= Beginning of Section =

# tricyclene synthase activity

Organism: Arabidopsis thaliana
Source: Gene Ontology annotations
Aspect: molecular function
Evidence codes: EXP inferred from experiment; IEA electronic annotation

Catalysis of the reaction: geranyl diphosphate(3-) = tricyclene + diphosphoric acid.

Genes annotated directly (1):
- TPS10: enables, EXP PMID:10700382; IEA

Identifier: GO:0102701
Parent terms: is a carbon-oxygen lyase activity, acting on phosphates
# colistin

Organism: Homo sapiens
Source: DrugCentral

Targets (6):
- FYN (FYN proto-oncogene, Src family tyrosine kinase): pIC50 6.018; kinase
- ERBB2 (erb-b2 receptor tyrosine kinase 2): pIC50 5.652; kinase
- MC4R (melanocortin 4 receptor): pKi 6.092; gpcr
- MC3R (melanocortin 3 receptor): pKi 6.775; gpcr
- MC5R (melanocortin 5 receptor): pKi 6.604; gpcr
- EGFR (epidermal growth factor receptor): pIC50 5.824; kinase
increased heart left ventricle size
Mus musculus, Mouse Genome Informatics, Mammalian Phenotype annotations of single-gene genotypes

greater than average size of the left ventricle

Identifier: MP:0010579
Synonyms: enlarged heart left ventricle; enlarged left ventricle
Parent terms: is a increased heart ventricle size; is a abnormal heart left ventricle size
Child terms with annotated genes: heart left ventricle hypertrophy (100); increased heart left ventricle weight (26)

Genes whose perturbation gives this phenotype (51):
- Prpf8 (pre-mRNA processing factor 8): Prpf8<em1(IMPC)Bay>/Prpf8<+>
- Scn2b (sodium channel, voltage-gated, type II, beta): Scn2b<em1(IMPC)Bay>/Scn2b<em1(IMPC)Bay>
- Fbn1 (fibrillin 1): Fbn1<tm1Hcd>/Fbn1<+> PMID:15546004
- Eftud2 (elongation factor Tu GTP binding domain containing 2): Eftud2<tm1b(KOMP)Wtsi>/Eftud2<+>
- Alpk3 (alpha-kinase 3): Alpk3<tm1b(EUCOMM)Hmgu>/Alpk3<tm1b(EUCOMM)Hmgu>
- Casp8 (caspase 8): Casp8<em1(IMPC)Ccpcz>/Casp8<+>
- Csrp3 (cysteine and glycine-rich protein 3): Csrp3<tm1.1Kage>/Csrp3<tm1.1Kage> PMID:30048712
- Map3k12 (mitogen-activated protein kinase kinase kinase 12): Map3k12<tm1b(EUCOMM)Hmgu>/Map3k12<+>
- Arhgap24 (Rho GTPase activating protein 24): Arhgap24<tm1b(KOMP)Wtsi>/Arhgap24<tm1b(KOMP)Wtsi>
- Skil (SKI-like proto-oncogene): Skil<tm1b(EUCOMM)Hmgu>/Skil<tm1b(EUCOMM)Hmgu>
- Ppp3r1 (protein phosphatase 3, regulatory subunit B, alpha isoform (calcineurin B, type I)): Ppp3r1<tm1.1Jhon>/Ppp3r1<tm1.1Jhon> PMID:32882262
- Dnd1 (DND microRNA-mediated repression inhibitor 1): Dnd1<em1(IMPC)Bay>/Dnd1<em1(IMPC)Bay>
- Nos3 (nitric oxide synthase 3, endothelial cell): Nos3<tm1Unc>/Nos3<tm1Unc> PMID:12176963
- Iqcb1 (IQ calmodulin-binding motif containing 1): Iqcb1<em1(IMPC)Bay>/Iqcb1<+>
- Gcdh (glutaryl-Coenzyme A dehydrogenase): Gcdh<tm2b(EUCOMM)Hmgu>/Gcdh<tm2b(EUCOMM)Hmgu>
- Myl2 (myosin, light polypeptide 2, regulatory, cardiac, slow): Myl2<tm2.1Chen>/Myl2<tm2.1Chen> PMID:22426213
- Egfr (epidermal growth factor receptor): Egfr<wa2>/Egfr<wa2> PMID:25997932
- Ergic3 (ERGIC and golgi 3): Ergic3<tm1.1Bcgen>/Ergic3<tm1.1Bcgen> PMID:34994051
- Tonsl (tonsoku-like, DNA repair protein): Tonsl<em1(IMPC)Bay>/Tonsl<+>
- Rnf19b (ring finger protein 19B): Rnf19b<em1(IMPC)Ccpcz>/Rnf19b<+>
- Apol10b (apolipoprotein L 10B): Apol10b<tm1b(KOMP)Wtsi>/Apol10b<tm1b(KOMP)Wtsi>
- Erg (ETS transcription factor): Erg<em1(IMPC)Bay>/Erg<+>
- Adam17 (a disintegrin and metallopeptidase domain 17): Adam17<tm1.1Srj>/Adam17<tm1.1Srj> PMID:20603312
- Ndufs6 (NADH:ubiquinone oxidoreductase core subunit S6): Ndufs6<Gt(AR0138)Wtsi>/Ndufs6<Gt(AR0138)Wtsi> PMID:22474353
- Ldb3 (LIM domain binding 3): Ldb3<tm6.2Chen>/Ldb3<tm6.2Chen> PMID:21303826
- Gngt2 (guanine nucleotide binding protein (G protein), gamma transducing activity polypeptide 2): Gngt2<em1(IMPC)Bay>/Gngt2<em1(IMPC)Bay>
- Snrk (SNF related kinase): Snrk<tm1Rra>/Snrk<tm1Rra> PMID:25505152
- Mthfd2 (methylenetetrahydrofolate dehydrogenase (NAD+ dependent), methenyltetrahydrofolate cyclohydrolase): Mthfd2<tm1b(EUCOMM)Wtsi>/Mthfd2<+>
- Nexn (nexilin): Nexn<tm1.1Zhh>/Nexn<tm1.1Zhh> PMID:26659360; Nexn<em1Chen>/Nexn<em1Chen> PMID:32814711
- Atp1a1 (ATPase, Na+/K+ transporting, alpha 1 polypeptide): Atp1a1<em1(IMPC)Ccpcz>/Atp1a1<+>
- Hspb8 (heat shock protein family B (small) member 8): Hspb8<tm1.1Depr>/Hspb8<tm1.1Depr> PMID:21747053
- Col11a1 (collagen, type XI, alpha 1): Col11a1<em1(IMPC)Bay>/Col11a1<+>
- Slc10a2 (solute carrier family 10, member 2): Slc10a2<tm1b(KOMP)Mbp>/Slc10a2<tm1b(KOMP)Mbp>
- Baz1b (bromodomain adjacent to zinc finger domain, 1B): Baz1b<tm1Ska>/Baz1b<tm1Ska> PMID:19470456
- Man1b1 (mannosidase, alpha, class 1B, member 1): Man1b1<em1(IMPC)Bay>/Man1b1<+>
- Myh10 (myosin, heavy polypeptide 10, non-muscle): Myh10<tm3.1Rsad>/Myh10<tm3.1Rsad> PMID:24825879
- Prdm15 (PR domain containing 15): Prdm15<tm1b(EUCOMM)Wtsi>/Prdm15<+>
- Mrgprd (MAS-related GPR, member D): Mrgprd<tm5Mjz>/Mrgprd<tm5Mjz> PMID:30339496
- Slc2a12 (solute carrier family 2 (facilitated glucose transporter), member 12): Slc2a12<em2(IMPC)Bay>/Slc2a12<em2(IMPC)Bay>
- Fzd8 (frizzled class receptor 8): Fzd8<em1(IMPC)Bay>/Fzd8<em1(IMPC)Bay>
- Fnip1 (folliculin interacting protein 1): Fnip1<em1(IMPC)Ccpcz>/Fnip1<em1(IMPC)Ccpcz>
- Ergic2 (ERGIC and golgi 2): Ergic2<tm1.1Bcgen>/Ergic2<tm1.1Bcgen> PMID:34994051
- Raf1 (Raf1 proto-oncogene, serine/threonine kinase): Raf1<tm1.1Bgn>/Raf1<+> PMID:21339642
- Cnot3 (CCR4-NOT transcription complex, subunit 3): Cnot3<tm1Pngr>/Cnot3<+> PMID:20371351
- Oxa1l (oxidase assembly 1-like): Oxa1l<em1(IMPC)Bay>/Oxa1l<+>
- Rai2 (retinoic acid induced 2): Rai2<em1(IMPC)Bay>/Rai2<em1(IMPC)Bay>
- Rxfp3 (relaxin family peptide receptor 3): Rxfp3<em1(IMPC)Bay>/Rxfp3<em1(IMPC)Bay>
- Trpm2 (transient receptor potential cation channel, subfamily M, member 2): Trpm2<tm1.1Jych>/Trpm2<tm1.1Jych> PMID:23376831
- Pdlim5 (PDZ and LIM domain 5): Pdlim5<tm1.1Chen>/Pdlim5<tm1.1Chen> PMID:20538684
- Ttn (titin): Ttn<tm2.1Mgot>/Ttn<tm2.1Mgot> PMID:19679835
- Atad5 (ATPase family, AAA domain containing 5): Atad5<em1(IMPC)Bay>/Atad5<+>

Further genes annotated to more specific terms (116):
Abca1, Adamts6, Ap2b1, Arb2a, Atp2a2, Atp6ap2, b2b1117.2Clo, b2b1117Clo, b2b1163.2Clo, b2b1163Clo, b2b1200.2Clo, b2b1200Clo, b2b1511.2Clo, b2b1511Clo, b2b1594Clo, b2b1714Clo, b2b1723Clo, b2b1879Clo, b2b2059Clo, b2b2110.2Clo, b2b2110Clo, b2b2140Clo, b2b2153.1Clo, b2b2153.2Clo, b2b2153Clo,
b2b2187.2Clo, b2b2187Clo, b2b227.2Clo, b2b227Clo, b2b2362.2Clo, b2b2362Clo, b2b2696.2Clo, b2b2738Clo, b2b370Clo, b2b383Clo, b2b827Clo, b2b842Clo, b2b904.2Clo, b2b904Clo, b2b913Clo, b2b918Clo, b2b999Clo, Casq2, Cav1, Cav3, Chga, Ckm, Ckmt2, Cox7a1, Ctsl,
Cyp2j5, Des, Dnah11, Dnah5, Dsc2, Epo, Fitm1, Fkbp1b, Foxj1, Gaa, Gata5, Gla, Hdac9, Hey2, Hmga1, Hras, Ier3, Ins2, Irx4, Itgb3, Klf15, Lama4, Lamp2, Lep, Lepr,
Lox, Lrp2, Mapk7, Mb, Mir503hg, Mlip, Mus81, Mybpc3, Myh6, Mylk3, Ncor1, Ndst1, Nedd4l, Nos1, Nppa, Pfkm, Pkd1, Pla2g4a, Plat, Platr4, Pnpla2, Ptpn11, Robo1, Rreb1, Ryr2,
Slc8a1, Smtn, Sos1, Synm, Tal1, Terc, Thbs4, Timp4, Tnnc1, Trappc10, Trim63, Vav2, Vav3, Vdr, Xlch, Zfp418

= End of Section =
= Beginning of Section =

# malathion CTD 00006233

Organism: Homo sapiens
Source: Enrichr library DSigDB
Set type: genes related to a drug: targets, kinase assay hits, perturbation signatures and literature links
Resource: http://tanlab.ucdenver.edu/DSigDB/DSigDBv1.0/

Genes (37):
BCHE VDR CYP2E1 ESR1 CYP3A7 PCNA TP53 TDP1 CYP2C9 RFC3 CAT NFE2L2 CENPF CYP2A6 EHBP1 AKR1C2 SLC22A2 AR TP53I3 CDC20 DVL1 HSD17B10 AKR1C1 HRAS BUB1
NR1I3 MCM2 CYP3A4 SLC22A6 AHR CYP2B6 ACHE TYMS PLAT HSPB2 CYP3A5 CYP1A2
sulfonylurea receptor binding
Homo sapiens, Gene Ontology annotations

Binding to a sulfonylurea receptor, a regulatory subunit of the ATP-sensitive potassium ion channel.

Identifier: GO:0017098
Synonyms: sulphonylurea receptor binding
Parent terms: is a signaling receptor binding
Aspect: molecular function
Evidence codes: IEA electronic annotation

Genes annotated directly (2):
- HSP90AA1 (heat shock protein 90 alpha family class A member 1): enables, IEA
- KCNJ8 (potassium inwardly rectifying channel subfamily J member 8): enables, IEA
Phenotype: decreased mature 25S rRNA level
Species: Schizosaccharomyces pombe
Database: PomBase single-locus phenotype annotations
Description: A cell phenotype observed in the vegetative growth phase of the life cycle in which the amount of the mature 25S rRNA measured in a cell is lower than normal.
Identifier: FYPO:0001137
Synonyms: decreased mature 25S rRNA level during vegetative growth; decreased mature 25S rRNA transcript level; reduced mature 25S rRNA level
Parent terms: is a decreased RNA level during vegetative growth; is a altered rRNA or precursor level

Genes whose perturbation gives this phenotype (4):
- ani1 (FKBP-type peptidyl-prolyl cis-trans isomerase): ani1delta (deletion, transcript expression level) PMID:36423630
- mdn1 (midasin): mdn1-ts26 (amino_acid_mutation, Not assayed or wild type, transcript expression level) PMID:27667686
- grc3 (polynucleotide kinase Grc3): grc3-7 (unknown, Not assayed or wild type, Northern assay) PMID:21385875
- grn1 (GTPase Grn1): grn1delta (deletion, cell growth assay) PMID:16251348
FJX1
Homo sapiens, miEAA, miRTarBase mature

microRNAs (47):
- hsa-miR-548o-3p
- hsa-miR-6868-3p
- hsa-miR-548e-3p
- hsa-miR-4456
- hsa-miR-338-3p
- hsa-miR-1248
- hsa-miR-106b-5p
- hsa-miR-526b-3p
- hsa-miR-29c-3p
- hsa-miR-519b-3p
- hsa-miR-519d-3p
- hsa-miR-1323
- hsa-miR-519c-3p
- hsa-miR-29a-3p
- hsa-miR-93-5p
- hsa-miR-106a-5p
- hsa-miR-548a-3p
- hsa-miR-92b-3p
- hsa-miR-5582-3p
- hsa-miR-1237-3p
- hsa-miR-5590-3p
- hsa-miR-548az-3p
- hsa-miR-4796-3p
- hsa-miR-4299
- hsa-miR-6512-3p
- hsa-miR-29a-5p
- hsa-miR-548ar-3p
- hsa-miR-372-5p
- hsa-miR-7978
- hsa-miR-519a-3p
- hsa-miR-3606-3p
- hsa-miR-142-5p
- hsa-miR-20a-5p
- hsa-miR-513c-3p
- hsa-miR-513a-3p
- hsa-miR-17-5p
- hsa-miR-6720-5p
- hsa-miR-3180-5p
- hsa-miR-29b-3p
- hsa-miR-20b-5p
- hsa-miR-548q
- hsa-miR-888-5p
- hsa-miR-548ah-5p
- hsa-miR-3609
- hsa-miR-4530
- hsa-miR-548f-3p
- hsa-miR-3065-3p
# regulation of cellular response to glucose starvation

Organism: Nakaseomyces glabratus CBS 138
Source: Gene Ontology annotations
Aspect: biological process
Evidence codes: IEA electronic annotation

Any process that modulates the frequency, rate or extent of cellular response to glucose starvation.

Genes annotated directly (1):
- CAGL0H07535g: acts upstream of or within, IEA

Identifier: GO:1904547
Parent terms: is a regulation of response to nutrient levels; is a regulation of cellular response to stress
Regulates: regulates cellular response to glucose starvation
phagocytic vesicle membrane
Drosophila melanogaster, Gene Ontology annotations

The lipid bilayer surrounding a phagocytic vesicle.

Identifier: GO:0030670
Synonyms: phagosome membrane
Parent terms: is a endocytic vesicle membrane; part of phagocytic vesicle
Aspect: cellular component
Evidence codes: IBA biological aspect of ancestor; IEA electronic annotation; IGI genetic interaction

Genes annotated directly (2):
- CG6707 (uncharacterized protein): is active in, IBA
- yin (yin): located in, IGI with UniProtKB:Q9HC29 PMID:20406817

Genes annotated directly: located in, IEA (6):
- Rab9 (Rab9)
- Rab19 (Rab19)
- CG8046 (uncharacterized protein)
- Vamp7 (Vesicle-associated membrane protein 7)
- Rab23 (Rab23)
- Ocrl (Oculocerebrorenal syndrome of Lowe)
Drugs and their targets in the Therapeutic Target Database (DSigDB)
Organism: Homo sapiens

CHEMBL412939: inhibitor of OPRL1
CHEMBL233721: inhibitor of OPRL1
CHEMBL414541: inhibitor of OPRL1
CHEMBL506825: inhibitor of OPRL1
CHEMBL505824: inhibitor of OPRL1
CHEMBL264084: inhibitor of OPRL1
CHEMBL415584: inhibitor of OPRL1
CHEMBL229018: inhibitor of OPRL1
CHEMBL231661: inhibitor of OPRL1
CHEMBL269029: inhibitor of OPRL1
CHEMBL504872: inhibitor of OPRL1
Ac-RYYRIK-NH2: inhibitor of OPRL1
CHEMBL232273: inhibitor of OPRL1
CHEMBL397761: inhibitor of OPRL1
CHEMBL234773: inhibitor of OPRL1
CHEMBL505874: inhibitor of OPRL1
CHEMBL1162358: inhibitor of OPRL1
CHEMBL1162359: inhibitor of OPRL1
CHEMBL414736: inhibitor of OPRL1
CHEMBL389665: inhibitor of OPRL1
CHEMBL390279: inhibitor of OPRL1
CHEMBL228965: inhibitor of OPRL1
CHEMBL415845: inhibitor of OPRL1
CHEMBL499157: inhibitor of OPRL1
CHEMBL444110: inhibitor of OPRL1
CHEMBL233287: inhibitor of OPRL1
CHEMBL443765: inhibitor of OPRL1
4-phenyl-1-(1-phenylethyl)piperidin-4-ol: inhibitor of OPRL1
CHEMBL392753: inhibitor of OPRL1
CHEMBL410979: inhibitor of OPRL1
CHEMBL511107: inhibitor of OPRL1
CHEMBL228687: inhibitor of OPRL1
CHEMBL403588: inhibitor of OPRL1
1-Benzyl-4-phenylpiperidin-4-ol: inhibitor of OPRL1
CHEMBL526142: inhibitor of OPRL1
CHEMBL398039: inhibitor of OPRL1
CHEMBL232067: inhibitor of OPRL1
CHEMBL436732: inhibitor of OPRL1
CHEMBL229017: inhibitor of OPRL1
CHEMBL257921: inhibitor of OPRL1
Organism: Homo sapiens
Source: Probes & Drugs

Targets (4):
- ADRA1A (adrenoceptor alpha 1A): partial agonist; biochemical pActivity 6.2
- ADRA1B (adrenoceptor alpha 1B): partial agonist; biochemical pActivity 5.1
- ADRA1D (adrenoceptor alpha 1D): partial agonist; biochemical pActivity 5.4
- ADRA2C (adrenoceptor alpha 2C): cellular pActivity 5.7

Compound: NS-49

= End of Section =
= Beginning of Section =

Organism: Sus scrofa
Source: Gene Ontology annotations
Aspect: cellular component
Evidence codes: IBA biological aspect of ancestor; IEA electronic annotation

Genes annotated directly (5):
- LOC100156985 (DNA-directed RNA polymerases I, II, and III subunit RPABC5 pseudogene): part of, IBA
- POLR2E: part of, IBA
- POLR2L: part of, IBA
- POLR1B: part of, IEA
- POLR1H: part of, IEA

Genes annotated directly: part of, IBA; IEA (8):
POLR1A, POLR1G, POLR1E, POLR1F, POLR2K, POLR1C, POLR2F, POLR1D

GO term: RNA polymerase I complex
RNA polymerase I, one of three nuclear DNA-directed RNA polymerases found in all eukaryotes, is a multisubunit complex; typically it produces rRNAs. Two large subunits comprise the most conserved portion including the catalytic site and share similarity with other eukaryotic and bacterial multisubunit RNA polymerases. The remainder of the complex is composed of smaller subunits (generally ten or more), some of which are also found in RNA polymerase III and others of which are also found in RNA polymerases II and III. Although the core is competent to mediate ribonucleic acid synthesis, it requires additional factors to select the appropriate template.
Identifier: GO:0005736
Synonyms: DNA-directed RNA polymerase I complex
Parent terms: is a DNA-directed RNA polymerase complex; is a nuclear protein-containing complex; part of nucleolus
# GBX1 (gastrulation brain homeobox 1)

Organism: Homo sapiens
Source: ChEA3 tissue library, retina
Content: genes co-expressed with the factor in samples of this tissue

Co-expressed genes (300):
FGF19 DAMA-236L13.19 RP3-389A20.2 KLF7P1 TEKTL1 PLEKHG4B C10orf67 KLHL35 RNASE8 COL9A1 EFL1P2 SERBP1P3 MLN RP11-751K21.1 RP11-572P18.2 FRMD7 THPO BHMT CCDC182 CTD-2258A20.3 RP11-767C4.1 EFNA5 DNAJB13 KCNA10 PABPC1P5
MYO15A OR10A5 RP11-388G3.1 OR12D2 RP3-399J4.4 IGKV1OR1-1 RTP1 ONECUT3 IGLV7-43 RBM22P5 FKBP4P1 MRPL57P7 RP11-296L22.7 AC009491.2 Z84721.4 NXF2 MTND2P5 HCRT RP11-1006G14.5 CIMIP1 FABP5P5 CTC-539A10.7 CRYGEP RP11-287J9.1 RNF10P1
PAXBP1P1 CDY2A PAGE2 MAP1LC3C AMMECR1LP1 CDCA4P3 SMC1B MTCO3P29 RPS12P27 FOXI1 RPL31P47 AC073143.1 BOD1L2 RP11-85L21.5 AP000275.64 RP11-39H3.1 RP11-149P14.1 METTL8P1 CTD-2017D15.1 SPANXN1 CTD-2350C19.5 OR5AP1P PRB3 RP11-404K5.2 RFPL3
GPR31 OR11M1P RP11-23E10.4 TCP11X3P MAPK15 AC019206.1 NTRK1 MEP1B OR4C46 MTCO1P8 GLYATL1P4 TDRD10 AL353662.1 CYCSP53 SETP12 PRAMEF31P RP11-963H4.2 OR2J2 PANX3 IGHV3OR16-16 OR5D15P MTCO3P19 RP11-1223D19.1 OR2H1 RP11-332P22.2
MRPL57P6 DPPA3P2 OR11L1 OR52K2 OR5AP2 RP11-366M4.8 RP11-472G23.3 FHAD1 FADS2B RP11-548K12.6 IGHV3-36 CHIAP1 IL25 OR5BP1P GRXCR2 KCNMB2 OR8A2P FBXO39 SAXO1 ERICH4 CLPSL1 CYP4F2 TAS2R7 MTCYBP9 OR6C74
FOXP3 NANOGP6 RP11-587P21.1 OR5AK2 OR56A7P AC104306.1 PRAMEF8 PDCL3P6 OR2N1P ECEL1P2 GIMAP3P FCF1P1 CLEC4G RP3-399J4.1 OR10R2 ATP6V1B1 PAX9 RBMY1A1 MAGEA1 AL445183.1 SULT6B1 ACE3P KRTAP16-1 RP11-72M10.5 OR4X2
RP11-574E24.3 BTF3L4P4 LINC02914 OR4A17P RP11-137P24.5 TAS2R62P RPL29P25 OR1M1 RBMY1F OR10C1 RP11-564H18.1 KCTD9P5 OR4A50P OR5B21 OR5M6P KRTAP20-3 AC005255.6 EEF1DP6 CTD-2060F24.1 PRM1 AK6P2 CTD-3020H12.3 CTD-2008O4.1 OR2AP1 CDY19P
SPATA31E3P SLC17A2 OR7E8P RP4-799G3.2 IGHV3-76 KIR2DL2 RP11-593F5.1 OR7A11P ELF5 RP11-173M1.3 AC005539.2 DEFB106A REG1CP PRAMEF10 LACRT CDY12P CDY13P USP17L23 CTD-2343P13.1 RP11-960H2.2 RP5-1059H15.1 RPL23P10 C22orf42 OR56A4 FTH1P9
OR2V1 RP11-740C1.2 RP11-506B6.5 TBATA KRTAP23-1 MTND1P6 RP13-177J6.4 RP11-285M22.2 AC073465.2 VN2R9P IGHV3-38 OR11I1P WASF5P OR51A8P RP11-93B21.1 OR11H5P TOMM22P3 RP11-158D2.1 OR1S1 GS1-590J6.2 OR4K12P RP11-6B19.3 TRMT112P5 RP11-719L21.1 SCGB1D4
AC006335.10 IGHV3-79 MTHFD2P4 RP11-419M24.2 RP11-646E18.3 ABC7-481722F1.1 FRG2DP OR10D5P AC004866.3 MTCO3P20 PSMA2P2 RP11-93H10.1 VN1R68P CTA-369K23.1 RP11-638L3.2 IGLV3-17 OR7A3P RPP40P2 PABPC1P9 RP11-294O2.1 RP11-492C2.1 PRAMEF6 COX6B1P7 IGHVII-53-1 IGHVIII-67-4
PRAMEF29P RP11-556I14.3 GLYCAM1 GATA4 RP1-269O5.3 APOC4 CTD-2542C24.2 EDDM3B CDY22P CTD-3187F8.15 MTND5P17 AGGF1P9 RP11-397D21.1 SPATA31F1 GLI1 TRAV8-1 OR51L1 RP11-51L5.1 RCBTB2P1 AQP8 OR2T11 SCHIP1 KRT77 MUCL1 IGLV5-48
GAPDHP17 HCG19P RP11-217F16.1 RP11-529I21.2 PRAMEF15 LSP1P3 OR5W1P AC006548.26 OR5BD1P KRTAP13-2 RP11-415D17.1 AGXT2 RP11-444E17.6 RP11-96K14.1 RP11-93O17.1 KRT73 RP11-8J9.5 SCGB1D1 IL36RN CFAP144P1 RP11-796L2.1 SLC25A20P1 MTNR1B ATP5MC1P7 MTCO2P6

= End of Section =

Look above for the line with "- POLR2L: part of, IBA" and the line with "GO term: RNA polymerase I complex". Retype those two lines and every line between them exactly, adding nothing.

- POLR2L: part of, IBA
- POLR1B: part of, IEA
- POLR1H: part of, IEA

Genes annotated directly: part of, IBA; IEA (8):
POLR1A, POLR1G, POLR1E, POLR1F, POLR2K, POLR1C, POLR2F, POLR1D

GO term: RNA polymerase I complex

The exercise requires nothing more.